The Company has retained RBC Capital Markets, LLC and Barclays
Capital Inc. to serve as the Lead Dealer Managers and UBS
Securities LLC to serve as the Co-Dealer Manager for the Tender
Offer. Questions and requests for assistance regarding the Tender
Offer should be directed to RBC Capital Markets, LLC at (212)
618-7843 (collect) or (877) 381-2099 (toll free) or Barclays
Capital Inc. at (212) 528-7581 (collect) or (800) 438-3242 (toll
free).
The Company has also retained D.F. King & Co., Inc. to serve
as the Information Agent and Tender Agent for the Notes in the
Tender Offer.
The Tender Offer is being made pursuant to the terms and
conditions contained in the Offer to Purchase, a copy of which may
be obtained from D.F. King & Co., Inc. at (212) 269-5550 (Banks
and Brokers) or (800) 549-6864 (toll free), or via
psec@dfking.com.
A copy of the Offer to Purchase is also available at the
following web address: http://www.dfking.com/psec
This announcement is for informational purposes only and is not
an offer to purchase or sell or a solicitation of an offer to
purchase or sell, with respect to any securities. The solicitation
of offers to buy the Notes is only being made pursuant to the terms
of the Offer to Purchase. The Tender Offer is not being made in any
state or jurisdiction in which such offer would be unlawful prior
to registration or qualification under the securities laws of any
such state or jurisdiction. None of the Company, the Dealer
Managers or the Information and Tender Agent are making any
recommendation as to whether or not holders should tender their
Notes in connection with the Tender Offer.
About Prospect Capital Corporation
Prospect Capital Corporation is a business development company
that focuses on lending to and investing in private businesses.
Prospect's investment objective is to generate both current income
and long-term capital appreciation through debt and equity
investments.
Prospect has elected to be treated as a business development
company under the Investment Company Act of 1940 (“1940 Act”).

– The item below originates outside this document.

Possible Homo sapiens genes, matched automatically to the figure's text: AADAC, FBXW4, SP100, S100A6, MYC, DEFA1, DEFA1A3, REL, PITX2

Caption: Significant signaling pathway networks in each group. Network constructed in (A) Vehicle; (B) CM; (C) UA; (D) JA; (E) JU. Red and green nodes represent the differentially expressed genes identified in these networks. A red node denotes an up-regulated gene, and a green node denotes a down-regulated gene. The intensity of colors indicates the degree of up- or down-regulation. Genes in uncolored notes were not identified as differentially expressed in our experiment and were integrated into the computationally generated networks based on the evidence stored in the IPA knowledge memory, indicating relevance to this network.
Paper: Phenotype-dependent alteration of pathways and networks reveals a pure synergistic mechanism for compounds treating mouse cerebral ischemia. Peng-qian Wang, et al. Acta Pharmacol Sin. 2015 Jun;36(6):734-747. PMC4594188, F1C
Pathway figure: Significant signaling pathway networks in each group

Prospect is required to comply with a series of regulatory
requirements under the 1940 Act as well as applicable NASDAQ,
federal and state rules and regulations. We have elected to be
treated as a regulated investment company under the Internal
Revenue Code of 1986. Failure to comply with any of the laws and
regulations that apply to Prospect could have an adverse effect on
Prospect and our shareholders.
Caution Concerning Forward-Looking
Statements
This press release contains forward-looking statements within
the meaning of Section 27A of the Securities Act of 1933, as
amended, Section 21E of the Securities Exchange Act of 1934, as
amended, and the Private Securities Litigation Reform Act of 1995,
whose safe harbor for forward-looking statements does not apply to
business development companies. These forward-looking statements
include statements regarding expectations as to the completion of
the transactions contemplated by the Tender Offer. Any such
statements, other than statements of historical fact, are highly
likely to be affected by other unknowable future events and
conditions, including elements of the future that are or are not
under our control, and that we may or may not have considered;
accordingly, such statements cannot be guarantees or assurances of
any aspect of future performance. Actual developments and results
are highly likely to vary materially from any forward-looking
statements. Such statements speak only as of the time when made,
and we undertake no obligation to update any such statement now or
in the future.
For further information, contact:
Grier Eliasek, President and Chief Operating
Officergrier@prospectstreet.comTelephone (212) 448-0702.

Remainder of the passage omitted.